# Exercise
Set down word for word the lines that begin the entries and run through the line containing "- Asl (argininosuccinate". Give nothing further.

====== Records ======

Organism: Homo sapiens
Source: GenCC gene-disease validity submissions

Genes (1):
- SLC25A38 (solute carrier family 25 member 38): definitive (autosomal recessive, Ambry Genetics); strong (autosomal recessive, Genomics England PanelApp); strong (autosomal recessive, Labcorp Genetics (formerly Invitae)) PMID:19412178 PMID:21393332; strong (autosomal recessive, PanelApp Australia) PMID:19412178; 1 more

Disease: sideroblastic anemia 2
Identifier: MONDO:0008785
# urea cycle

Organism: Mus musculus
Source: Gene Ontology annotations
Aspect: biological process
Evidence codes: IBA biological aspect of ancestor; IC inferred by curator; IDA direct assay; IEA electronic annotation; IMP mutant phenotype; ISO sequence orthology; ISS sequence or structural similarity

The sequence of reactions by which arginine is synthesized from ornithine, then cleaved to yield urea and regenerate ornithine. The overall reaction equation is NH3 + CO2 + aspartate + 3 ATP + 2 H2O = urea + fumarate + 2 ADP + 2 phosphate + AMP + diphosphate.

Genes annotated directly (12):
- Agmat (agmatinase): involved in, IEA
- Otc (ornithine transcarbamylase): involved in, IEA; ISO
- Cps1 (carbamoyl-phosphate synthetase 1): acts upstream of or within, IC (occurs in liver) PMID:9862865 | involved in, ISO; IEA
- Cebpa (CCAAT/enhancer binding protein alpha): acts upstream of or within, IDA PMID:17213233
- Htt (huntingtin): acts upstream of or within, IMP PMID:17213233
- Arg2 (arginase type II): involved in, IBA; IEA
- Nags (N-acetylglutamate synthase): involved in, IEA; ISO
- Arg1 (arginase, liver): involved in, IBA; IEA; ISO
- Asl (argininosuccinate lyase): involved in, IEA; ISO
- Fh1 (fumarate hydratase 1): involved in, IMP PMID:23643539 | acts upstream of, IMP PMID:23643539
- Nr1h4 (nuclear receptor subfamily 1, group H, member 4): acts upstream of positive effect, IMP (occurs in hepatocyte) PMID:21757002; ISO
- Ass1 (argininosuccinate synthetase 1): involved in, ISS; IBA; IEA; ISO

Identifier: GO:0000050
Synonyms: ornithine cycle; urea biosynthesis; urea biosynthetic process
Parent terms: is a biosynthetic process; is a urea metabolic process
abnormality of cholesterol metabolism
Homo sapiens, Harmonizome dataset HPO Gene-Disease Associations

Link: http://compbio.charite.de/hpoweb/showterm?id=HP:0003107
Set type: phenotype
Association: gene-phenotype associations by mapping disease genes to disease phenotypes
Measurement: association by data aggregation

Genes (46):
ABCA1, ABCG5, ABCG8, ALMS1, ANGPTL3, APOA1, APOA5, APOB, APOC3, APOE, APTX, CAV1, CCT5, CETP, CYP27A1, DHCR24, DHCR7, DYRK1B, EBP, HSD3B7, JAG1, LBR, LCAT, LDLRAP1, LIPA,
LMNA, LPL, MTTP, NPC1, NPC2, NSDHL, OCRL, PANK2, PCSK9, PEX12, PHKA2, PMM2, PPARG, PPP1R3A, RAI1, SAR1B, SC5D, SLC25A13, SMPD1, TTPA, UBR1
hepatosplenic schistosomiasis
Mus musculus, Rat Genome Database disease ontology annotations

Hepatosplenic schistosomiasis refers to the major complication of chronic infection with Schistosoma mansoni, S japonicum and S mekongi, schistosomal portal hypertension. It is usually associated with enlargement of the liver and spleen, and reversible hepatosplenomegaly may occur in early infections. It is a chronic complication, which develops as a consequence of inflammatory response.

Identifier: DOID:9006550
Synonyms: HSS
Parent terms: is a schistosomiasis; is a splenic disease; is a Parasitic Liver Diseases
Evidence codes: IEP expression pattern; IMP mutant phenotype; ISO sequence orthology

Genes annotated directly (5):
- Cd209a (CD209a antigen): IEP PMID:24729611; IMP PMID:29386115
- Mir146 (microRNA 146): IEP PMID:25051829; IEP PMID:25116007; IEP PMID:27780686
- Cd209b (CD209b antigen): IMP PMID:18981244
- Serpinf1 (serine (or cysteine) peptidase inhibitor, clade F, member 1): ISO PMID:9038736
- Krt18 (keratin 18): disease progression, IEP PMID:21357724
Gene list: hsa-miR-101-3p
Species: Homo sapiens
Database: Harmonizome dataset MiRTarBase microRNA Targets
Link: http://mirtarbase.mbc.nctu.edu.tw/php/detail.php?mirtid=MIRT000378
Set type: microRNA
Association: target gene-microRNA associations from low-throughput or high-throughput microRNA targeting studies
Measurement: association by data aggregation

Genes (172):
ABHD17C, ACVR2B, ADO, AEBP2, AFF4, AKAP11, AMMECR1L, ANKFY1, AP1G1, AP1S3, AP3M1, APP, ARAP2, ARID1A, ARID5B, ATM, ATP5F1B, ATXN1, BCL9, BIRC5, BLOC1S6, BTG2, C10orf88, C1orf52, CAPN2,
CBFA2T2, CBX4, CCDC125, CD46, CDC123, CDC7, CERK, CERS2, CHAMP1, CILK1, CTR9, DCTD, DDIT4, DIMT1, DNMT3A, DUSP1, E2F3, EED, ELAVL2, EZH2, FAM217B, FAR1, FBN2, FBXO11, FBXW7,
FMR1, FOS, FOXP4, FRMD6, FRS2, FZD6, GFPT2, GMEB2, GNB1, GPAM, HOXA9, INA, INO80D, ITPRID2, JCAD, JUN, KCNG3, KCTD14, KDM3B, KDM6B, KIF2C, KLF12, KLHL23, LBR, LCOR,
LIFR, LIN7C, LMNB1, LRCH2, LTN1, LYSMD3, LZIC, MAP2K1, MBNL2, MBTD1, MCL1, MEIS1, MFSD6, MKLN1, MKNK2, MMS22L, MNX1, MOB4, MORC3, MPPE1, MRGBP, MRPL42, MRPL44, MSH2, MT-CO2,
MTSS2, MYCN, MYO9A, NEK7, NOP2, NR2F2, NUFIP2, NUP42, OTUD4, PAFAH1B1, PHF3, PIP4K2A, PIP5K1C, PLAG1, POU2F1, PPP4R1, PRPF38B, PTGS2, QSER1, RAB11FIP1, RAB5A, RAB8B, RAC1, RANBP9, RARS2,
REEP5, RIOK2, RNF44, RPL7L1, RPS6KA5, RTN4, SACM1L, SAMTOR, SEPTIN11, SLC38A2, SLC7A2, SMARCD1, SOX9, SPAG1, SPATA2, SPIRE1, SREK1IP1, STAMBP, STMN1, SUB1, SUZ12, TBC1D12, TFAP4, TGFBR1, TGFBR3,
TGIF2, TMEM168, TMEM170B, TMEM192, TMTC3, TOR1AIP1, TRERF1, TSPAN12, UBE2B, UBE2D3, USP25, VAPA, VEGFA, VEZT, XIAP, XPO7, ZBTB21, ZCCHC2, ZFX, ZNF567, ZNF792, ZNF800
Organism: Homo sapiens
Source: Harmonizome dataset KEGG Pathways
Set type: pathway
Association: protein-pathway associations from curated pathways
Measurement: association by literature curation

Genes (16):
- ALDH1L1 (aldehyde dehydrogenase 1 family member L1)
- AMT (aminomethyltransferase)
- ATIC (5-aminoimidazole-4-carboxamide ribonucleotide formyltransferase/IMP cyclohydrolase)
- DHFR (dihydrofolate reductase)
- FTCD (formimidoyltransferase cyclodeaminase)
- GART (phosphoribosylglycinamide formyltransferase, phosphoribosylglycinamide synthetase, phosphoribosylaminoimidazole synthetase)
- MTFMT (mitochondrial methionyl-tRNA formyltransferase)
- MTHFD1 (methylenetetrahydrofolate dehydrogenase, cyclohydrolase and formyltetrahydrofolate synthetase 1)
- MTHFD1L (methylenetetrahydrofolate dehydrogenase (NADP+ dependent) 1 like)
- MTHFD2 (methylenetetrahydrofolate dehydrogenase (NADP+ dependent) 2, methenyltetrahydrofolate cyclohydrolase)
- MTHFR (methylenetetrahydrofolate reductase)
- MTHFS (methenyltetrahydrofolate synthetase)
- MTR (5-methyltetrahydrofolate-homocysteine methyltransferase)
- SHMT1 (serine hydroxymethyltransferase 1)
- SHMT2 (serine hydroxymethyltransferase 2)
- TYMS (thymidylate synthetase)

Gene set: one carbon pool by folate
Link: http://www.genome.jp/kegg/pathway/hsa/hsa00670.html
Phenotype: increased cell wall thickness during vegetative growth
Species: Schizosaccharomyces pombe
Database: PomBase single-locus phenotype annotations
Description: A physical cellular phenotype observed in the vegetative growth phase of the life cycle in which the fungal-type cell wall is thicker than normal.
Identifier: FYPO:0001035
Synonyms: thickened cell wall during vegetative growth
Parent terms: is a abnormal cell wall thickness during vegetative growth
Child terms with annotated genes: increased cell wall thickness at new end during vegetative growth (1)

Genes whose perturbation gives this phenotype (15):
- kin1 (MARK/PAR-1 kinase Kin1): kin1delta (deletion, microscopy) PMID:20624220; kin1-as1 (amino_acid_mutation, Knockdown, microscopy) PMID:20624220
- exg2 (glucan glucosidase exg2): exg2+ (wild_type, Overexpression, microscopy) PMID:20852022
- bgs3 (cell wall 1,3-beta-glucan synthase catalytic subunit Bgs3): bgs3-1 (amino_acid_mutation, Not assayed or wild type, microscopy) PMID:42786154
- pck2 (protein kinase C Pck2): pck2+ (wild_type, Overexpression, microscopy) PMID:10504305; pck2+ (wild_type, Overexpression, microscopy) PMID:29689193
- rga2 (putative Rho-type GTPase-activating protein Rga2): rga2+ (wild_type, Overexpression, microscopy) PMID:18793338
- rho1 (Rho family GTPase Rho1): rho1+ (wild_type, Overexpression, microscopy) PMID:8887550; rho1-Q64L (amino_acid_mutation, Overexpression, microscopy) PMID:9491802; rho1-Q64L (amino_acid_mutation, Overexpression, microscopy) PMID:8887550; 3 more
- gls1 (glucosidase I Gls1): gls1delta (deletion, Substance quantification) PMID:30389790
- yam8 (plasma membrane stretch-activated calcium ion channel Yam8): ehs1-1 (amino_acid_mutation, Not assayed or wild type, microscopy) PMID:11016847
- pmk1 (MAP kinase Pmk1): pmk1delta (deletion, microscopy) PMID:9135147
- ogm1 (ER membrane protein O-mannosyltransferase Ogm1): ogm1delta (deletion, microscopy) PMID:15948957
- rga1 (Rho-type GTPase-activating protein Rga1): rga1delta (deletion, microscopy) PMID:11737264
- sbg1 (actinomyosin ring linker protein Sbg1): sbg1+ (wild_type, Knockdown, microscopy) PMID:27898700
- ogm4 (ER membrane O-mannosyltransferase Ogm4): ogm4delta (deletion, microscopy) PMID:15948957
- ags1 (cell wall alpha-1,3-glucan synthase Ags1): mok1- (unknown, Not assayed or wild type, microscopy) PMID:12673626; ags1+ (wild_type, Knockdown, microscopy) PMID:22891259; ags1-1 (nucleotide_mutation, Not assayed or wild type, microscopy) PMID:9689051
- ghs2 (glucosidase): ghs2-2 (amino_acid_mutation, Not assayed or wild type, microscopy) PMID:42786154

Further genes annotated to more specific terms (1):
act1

======

# Task answer
Organism: Homo sapiens
Source: GenCC gene-disease validity submissions

Genes (1):
- SLC25A38 (solute carrier family 25 member 38): definitive (autosomal recessive, Ambry Genetics); strong (autosomal recessive, Genomics England PanelApp); strong (autosomal recessive, Labcorp Genetics (formerly Invitae)) PMID:19412178 PMID:21393332; strong (autosomal recessive, PanelApp Australia) PMID:19412178; 1 more

Disease: sideroblastic anemia 2
Identifier: MONDO:0008785
# urea cycle

Organism: Mus musculus
Source: Gene Ontology annotations
Aspect: biological process
Evidence codes: IBA biological aspect of ancestor; IC inferred by curator; IDA direct assay; IEA electronic annotation; IMP mutant phenotype; ISO sequence orthology; ISS sequence or structural similarity

The sequence of reactions by which arginine is synthesized from ornithine, then cleaved to yield urea and regenerate ornithine. The overall reaction equation is NH3 + CO2 + aspartate + 3 ATP + 2 H2O = urea + fumarate + 2 ADP + 2 phosphate + AMP + diphosphate.

Genes annotated directly (12):
- Agmat (agmatinase): involved in, IEA
- Otc (ornithine transcarbamylase): involved in, IEA; ISO
- Cps1 (carbamoyl-phosphate synthetase 1): acts upstream of or within, IC (occurs in liver) PMID:9862865 | involved in, ISO; IEA
- Cebpa (CCAAT/enhancer binding protein alpha): acts upstream of or within, IDA PMID:17213233
- Htt (huntingtin): acts upstream of or within, IMP PMID:17213233
- Arg2 (arginase type II): involved in, IBA; IEA
- Nags (N-acetylglutamate synthase): involved in, IEA; ISO
- Arg1 (arginase, liver): involved in, IBA; IEA; ISO
- Asl (argininosuccinate lyase): involved in, IEA; ISO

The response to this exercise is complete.